Anton Smith

Personal information
- Date of birth: 9 November 1985 (age 40)
- Place of birth: Hackney, England
- Position: Striker

Youth career
- Interwood
- 2000–2005: Crystal Palace

Senior career*
- Years: Team / Apps / (Gls)
- 2005: TP-47 / 6 / (0)
- 2006: Wealdstone
- Erith & Belvedere

= Anton Smith =

English footballer

Anton Smith (born 9 November 1985) is an English former footballer who played as a striker.

==Club career==
In 2000, at the age of 14, Smith joined the academy at Crystal Palace from local club Interwood. In April 2005, Smith signed for Finnish club TP-47. During his time in Finland, Smith made six appearances for TP-47, all coming in the Veikkausliiga. Following his spell in Finland, Smith returned to England, signing for Wealdstone.
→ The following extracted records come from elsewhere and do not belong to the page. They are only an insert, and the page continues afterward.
Glycine, serine and threonine metabolism in Phascolarctobacterium succinatutens (metagenomic species pangenome msp_0538)
Subsystem of Gut microbiome atlas model msp_0538, a genome-scale metabolic model of Phascolarctobacterium succinatutens (metagenomic species pangenome msp_0538). It holds 21 reactions.
The model file names no subsystems; reactions are grouped by the subsystem or pathway that their identifiers have in BiGG, VMH, KEGG or MetaCyc.

reaction | equation | compartment | EC | gene rule | PMID
rxn00274: Succinyl-CoA:glycine C-succinyl-transferase(decarboxylating) | CoA + L-2-Amino-acetoacetate => Acetyl-CoA + Glycine | cytosol | 2.3.1.29, 2.3.1.37 | - | -
rxn00541: L-Threonine acetaldehyde-lyase | Glycine + Acetaldehyde => L-Threonine | cytosol | 4.1.2.5 | - | -
rxn00737: L-threonine ammonia-lyase | L-Threonine => NH3 + 2-Oxobutyrate | cytosol | 4.3.1.19 | - | -
rxn00742: L-Cystathionine Lysteine-lyase (deaminating) | H2O + Cystathionine <=> NH3 + L-Cysteine + 2-Oxobutyrate | cytosol | 4.4.1.1 | - | -
rxn00692: 5,10-Methylenetetrahydrofolate:glycine hydroxymethyltransferase | H2O + Glycine + 5-10-Methylenetetrahydrofolate <=> L-Serine + Tetrahydrofolate | cytosol | 2.1.2.1 | - | -
rxn00165: L-serine ammonia-lyase | L-Serine => NH3 + Pyruvate | cytosol | 4.2.1.13, 4.3.1.15, 4.3.1.17, 4.3.1.19 | - | -
rxn01964: L-Serine hydro-lyase (adding indoleglycerol-phosphate) | L-Serine + Indoleglycerol phosphate => H2O + L-Tryptophan + Glyceraldehyde3-phosphate | cytosol | 4.2.1.20 | - | -
rxn06044: CDPdiacylglycerol:L-serine 3-O-phosphatidyltransferase | L-Serine + CDP-diacylglycerol => CMP + H+ + ps_BS | cytosol | 2.7.8.8 | - | -
rxn06600: S-aminomethyldihydrolipoylprotein:(6S)-tetrahydrofolate | Tetrahydrofolate + S-Aminomethyldihydrolipoylprotein <=> NH3 + 5-10-Methylenetetrahydrofolate + Dihydrolipolprotein | cytosol | 2.1.2.10 | - | -
rxn06377: glycine:lipoylprotein oxidoreductase (decarboxylating and | Glycine + H+ + Lipoylprotein => CO2 + S-Aminomethyldihydrolipoylprotein | cytosol | 1.4.4.2 | - | -
rxn00337: ATP:L-aspartate 4-phosphotransferase | ATP + L-Aspartate + H+ <=> ADP + 4-Phospho-L-aspartate | cytosol | 2.7.2.4 | - | -
rxn01643: L-Aspartate-4-semialdehyde:NADP+ oxidoreductase (phosphorylating) | NADP + Phosphate + L-Aspartate4-semialdehyde <=> NADPH + 4-Phospho-L-aspartate | cytosol | 1.2.1.11 | - | -
rxn00420: L-O-Phosphoserine phosphohydrolase | H2O + phosphoserine => Phosphate + L-Serine + H+ | cytosol | 3.1.3.3 | - | -
rxn00433: Sarcosine:oxygen oxidoreductase (demethylating) | H2O + O2 + Sarcosine => H2O2 + Glycine + Formaldehyde | cytosol | 1.5.3.1 | - | -
rxn01068: L-Threonine:NAD+ oxidoreductase | NADH + H+ + L-2-Amino-acetoacetate => NAD + L-Threonine | cytosol | 1.1.1.103 | - | -
rxn01300: ATP:L-homoserine O-phosphotransferase | ATP + L-Homoserine => ADP + O-Phospho-L-homoserine | cytosol | 2.7.1.39 | - | -
rxn01069: O-Phospho-L-homoserine phospho-lyase (adding water) | H2O + O-Phospho-L-homoserine => Phosphate + H+ + L-Threonine | cytosol | 4.2.3.1, 4.2.99.2 | - | -
rxn02914: 3-Phosphoserine:2-oxoglutarate aminotransferase | 2-Oxoglutarate + phosphoserine <=> L-Glutamate + 3-Phosphonooxypyruvate | cytosol | 2.6.1.52 | - | -
rxn01101: 3-Phospho-D-glycerate:NAD+ 2-oxidoreductase | NADH + H+ + 3-Phosphonooxypyruvate => NAD + 3-Phosphoglycerate | cytosol | 1.1.1.95 | - | -
rxn04142: L-Allothreonine acetaldehyde-lyase | L-Allothreonine => Glycine + Acetaldehyde | cytosol | 4.1.2.5 | - | -
rxn07465: L-2,4-diaminobutanoate carboxy-lyase | H+ + L-2,4-Diaminobutyrate => CO2 + 1,3-Propanediamine | cytosol | 4.1.1.86 | - | -
A KEGG organism pathway
Organism: Methylobacterium sp. DM1 (Prokaryotes > Bacteria > Alphaproteobacteria > Methylobacterium)
Only part of this genome's gene assignments is listed here.

Genes
* C0214_25490: DNA ligase (NAD(+)) LigA [K01972; EC 6.5.1.2]
* C0214_13995: DNA polymerase I [K02335; EC 2.7.7.7]
* C0214_01430: ATP-dependent DNA helicase [K03657; EC 5.6.2.4]
* C0214_19335: excinuclease ABC subunit A [K03701]
* C0214_05650: DEAD/DEAH box helicase [K03723; EC 5.6.2.4]
* mfd (C0214_22835): transcription-repair coupling factor [K03723; EC 5.6.2.4]

Name of this pathway: Nucleotide excision repair - Methylobacterium sp. DM1
KEGG pathway metd03420
Class: Genetic Information Processing > Replication and repair

Nucleotide excision repair (NER) is a mechanism to recognize and repair bulky DNA damage caused by compounds, environmental carcinogens, and exposure to UV-light. In humans hereditary defects in the NER pathway are linked to at least three diseases: xeroderma pigmentosum (XP), Cockayne syndrome (CS), and trichothiodystrophy (TTD). The repair of damaged DNA involves at least 30 polypeptides within two different sub-pathways of NER known as transcription-coupled repair (TCR-NER) and global genome repair (GGR-NER). TCR refers to the expedited repair of lesions located in the actively transcribed strand of genes by RNA polymerase II (RNAP II). In GGR-NER the first step of damage recognition involves XPC-hHR23B complex together with XPE complex (in prokaryotes, uvrAB complex). The following steps of GGR-NER and TCR-NER are similar.
filtered-Reactions.tbl (DriesClose/Validation-PaRMMoSaHN): androstenedione degradation II (anaerobic)
Organism: an organism or community that the file does not name
19 reactions and 1 gene.

reaction | equation | compartment | EC | gene rule | PMID
rxn00598_c0: Succinyl-CoA:acetyl-CoA C-acyltransferase | CoA + 3-Oxoadipyl-CoA → Acetyl-CoA + Succinyl-CoA | cytosol | 2.3.1.9, 2.3.1.16 | KDHFCO_04870 | -
rxn00676_c0: acetyl-CoA:propanoyl-CoA 2-C-acetyltransferase | Acetyl-CoA + Propionyl-CoA ⇌ CoA + 2-Methylacetoacetyl-CoA | cytosol | 2.3.1.9, 2.3.1.16 | KDHFCO_04870 | -
rxn00874_c0: butanoyl-CoA:acetyl-CoA C-butanoyltransferase | Acetyl-CoA + Butyryl-CoA ⇌ CoA + 3-Oxohexanoyl-CoA | cytosol | 2.3.1.9, 2.3.1.16 | KDHFCO_04870 | -
rxn02680_c0: Octanoyl-CoA:acetyl-CoA C-acyltransferase | Acetyl-CoA + Octanoyl-CoA ⇌ CoA + 3-Oxodecanoyl-CoA | cytosol | 2.3.1.9, 2.3.1.16 | KDHFCO_04870 | -
rxn02804_c0: myristoyl-CoA:acetylCoA C-myristoyltransferase | Acetyl-CoA + Myristoyl-CoA ⇌ CoA + 3-Oxopalmitoyl-CoA | cytosol | 2.3.1.9, 2.3.1.16 | KDHFCO_04870 | -
rxn03243_c0: Decanoyl-CoA:acetyl-CoA C-acyltransferase | Acetyl-CoA + Decanoyl-CoA ⇌ CoA + 3-Oxododecanoyl-CoA | cytosol | 2.3.1.9, 2.3.1.16 | KDHFCO_04870 | -
rxn03248_c0: Hexanoyl-CoA:acetyl-CoA C-acyltransferase | Acetyl-CoA + Hexanoyl-CoA ⇌ CoA + 3-Oxooctanoyl-CoA | cytosol | 2.3.1.9, 2.3.1.16 | KDHFCO_04870 | -
rxn03796_c0: rxn03796 | CoA + Benzoyl acetyl-CoA ⇌ H+ + Acetyl-CoA + Benzoyl-CoA | cytosol | 2.3.1.9, 2.3.1.16 | KDHFCO_04870 | -
rxn05831_c0: Acyl-CoA:acetyl-CoA C-acyltransferase | Acetyl-CoA + Acyl-CoA ⇌ CoA + 3-Oxoacyl-CoA | cytosol | 2.3.1.9, 2.3.1.16 | KDHFCO_04870 | -
rxn06510_c0: Lauroyl-CoA:acetyl-CoA C-acyltransferase | Acetyl-CoA + Lauroyl-CoA ⇌ CoA + 3-Oxotetradecanoyl-CoA | cytosol | 2.3.1.9, 2.3.1.16 | KDHFCO_04870 | -
rxn07681_c0: rxn07681 | Acetyl-CoA + OPC6-CoA ⇌ CoA + 3-Oxo-OPC8-CoA | cytosol | 2.3.1.9, 2.3.1.16 | KDHFCO_04870 | -
rxn07685_c0: rxn07685 | Acetyl-CoA + OPC4-CoA ⇌ CoA + 3-Oxo-OPC6-CoA | cytosol | 2.3.1.9, 2.3.1.16 | KDHFCO_04870 | -
rxn07689_c0: rxn07689 | Acetyl-CoA + (+)-7-Isojasmonic acid CoA ⇌ CoA + 3-Oxo-OPC4-CoA | cytosol | 2.3.1.9, 2.3.1.16 | KDHFCO_04870 | -
rxn07727_c0: rxn07727 | Acetyl-CoA + (4Z,7Z,10Z,13Z,16Z,19Z)-Docosahexaenoyl-CoA ⇌ CoA + (6Z,9Z,12Z,15Z,18Z,21Z)-3-Oxotetracosahexa-6,9,12,15,18,21-enoyl-CoA | cytosol | 2.3.1.9, 2.3.1.16 | KDHFCO_04870 | -
rxn07743_c0: rxn07743 | Acetyl-CoA + (4Z,7Z,10Z,13Z,16Z)-Docosapentaenoyl-CoA ⇌ CoA + (6Z,9Z,12Z,15Z,18Z)-3-Oxotetracosapenta-6,9,12,15,18-enoyl-CoA | cytosol | 2.3.1.9, 2.3.1.16 | KDHFCO_04870 | -
rxn07880_c0: 7-methyl-3-oxo-6-octenoyl-CoA:acetyl-CoA C-acyltransferase | CoA + 7-Methyl-3-oxo-6-octenoyl-CoA ⇌ Acetyl-CoA + 5-Methylhex-4-enoyl-CoA | cytosol | 2.3.1.9, 2.3.1.16 | KDHFCO_04870 | -
rxn07884_c0: 3-methylcrotonyl-CoA:acetyl-CoA C-acyltransferase | CoA + 5-Methyl-3-oxo-4-hexenoyl-CoA ⇌ H+ + Acetyl-CoA + Dimethylacryloyl-CoA | cytosol | 2.3.1.9, 2.3.1.16 | KDHFCO_04870 | -
rxn03288_c0: acetyl-CoA C-acyltransferase, putative / 3-ketoacyl-CoA thiolase, putative | CoA + 3alpha,7alpha-Dihydroxy-5beta-24-oxocholestanoyl-CoA → Propionyl-CoA + Chenodeoxyglycocholoyl-CoA | cytosol | 2.3.1.9, 2.3.1.16 | KDHFCO_04870 | -
rxn08767_c0: 3-ketoacyl-CoA thiolase | CoA + 3-Oxostearoyl-CoA → H+ + Acetyl-CoA + Palmitoyl-CoA | cytosol | 2.3.1.9, 2.3.1.16 | KDHFCO_04870 | -
# 2-Acyl-sn-glycero-3-phosphoglycerol (N-C16:0) metabolism (SMP0699141)

Organism: Yersinia enterocolitica
Category: Metabolite Pathway / Metabolic
Propagated by homology from SMP0653536

## Summary
The metabolism of 1-Acyl-sn-glycero-3-phosphoethanolamine compounds represents a tightly coordinated sequence of biosynthetic and degradative processes that connect lipid metabolism with central carbon pathways such as glycolysis. The pathway typically begins with the formation of glycerol 3-phosphate, generated through the NADPH-dependent reduction of dihydroxyacetone phosphate (DHAP) by glycerol-3-phosphate dehydrogenase, linking the lipid pathway to glycolytic intermediates. This glycerol 3-phosphate then serves as a foundational scaffold for phospholipid biosynthesis. In the first acylation step, glycerol-3-phosphate acyltransferase transfers an acyl group from a corresponding acyl-CoA (such as lauroyl-, myristoyl-, or palmitoyl-CoA) to the sn-1 position, producing a lysophosphatidic acid (LysoPA) species. A second acyl chain, typically unsaturated, is added at the sn-2 position by 1-acylglycerol-3-phosphate O-acyltransferase, forming a fully acylated phosphatidic acid (PA). This PA is then activated by CDP-diglyceride synthetase using cytidine triphosphate (CTP) to yield CDP-diacylglycerol (CDP-DG), a key intermediate in the biosynthesis of phospholipids. Through the action of phosphatidylserine synthase, L-serine is incorporated to form phosphatidylserine (PS), which is subsequently decarboxylated by phosphatidylserine decarboxylase to produce phosphatidylethanolamine (PE). This PE can then undergo N-acylation of its ethanolamine headgroup, catalyzed by phospholipase A1, which transfers an additional acyl group (often saturated) from an acyl-CoA to form 1-Acyl-sn-glycero-3-phosphoethanolamine (N-acyl-PE). At this point, the N-acyl-PE molecule may function as a membrane-associated signaling or structural lipid. However, it can also be routed back into central metabolism. Glycerophosphoryl diester phosphodiesterase hydrolyzes the compound to yield 1-acyl-sn-glycerol 3-phosphate, ethanolamine, and a proton. The liberated ethanolamine is further catabolized by ethanolamine ammonia-lyase, which converts it into acetaldehyde and ammonia. Acetaldehyde is then oxidized by acetaldehyde dehydrogenase in the presence of NAD⁺ and Coenzyme A to form acetyl-CoA, a core metabolic intermediate that feeds directly into the TCA cycle or glycolysis via the acetyl-CoA.
Biosynthesis of siderophore group nonribosomal peptides - Burkholderia humptydooensis MSMB43
KEGG pathway bud01053
Organism: Burkholderia humptydooensis MSMB43 (Prokaryotes > Bacteria > Betaproteobacteria > Burkholderia)
Class: Metabolism > Metabolism of terpenoids and polyketides

[Genes]
  AQ610_20595: AMP-dependent synthetase [K04783; EC 6.3.2.-]
  AQ610_20620: non-ribosomal peptide synthetase [K04784]
  AQ610_20605: oxidoreductase [K04785]
  AQ610_20610: polyketide synthase [K04786]
lane121s003964_megahit (franciscozorrilla/soil_auxo): Threonine and Lysine Metabolism
Organism: an organism or community that the file does not name
11 reactions and 12 genes.
The model file names no subsystems; reactions are grouped by the subsystem or pathway that their identifiers have in BiGG, VMH, KEGG or MetaCyc.

1. Aminopropanol dehydrogenase reversible (APPLDHr), EC 1.1.1.75, 2.3.1.37
   Aminoacetone + H+ + NADH ⇌ 1-Aminopropan-2-ol + NAD+  (cytosol)

2. Aspartate kinase (ASPK), EC 2.7.2.4
   L-Aspartate + ATP ⇌ 4-Phospho-L-aspartate + ADP  (cytosol)
   Genes: k141_37_flag_0_multi_311_3333_len_968611_754 or k141_59_flag_0_multi_321_9768_len_331806_38 or k141_73_flag_0_multi_308_3876_len_1381611_381

3. Aspartate-semialdehyde dehydrogenase (ASAD), EC 1.2.1.11
   L-Aspartate 4-semialdehyde + NADP+ + Phosphate ⇌ 4-Phospho-L-aspartate + H+ + NADPH  (cytosol)
   Genes: k141_37_flag_0_multi_311_3333_len_968611_753

4. Diaminopimelate epimerase (DAPE), EC 5.1.1.7
   LL-2,6-Diaminoheptanedioate ⇌ Meso-2,6-Diaminoheptanedioate  (cytosol)
   Genes: k141_73_flag_0_multi_308_3876_len_1381611_1348

5. Diaminopimelate decarboxylase (DAPDC), EC 4.1.1.20
   Meso-2,6-Diaminoheptanedioate + H+ → CO2 + L-Lysine  (cytosol)
   Genes: k141_73_flag_0_multi_308_3876_len_1381611_795

6. Lysine decarboxylase (LYSDC), EC 4.1.1.18
   H+ + L-Lysine → 1,5-Diaminopentane + CO2  (cytosol)
   Genes: k141_52_flag_0_multi_355_8391_len_53096_53

7. Homoserine dehydrogenase (NADPH) (HSDy), EC 1.1.1.3
   L-Homoserine + NADP+ ⇌ L-Aspartate 4-semialdehyde + H+ + NADPH  (cytosol)
   Genes: k141_77_flag_1_multi_352_9859_len_598219_460

8. Dihydrodipicolinate synthase (DHDPS)
   L-Aspartate 4-semialdehyde + Pyruvate → 2,3-Dihydrodipicolinate + 2 H2O + H+  (cytosol)
   Genes: k141_37_flag_0_multi_311_3333_len_968611_755

9. Dihydrodipicolinate reductase (NADPH) (DHDPRy), EC 1.3.1.26
   2,3-Dihydrodipicolinate + H+ + NADPH → NADP+ + 2,3,4,5-Tetrahydrodipicolinate  (cytosol)
   Genes: k141_73_flag_0_multi_308_3876_len_1381611_870

10. Homoserine kinase (HSK), EC 2.7.1.39
   ATP + L-Homoserine → ADP + H+ + O-Phospho-L-homoserine  (cytosol)
   Genes: k141_77_flag_1_multi_352_9859_len_598219_462

11. Threonine synthase (THRS), EC 4.2.3.1
   H2O + O-Phospho-L-homoserine → Phosphate + L-Threonine  (cytosol)
   Genes: k141_77_flag_1_multi_352_9859_len_598219_461

Genes: k141_37_flag_0_multi_311_3333_len_968611_753, k141_37_flag_0_multi_311_3333_len_968611_754, k141_59_flag_0_multi_321_9768_len_331806_38, k141_73_flag_0_multi_308_3876_len_1381611_381, k141_73_flag_0_multi_308_3876_len_1381611_795, k141_73_flag_0_multi_308_3876_len_1381611_1348, k141_73_flag_0_multi_308_3876_len_1381611_870, k141_37_flag_0_multi_311_3333_len_968611_755, k141_77_flag_1_multi_352_9859_len_598219_460, k141_77_flag_1_multi_352_9859_len_598219_462, k141_52_flag_0_multi_355_8391_len_53096_53, k141_77_flag_1_multi_352_9859_len_598219_461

In 2006, Smith joined Erith & Belvedere.

==Coaching career==
Following his playing career, Smith moved into coaching and scouting. Smith has scouted for Braintree Town, Leatherhead, and Reading. In 2017, Smith was named as head coach, under Qayum Shakoor, at Waltham Forest. In 2018, Smith followed Shakoor to Crawley Town under-23s.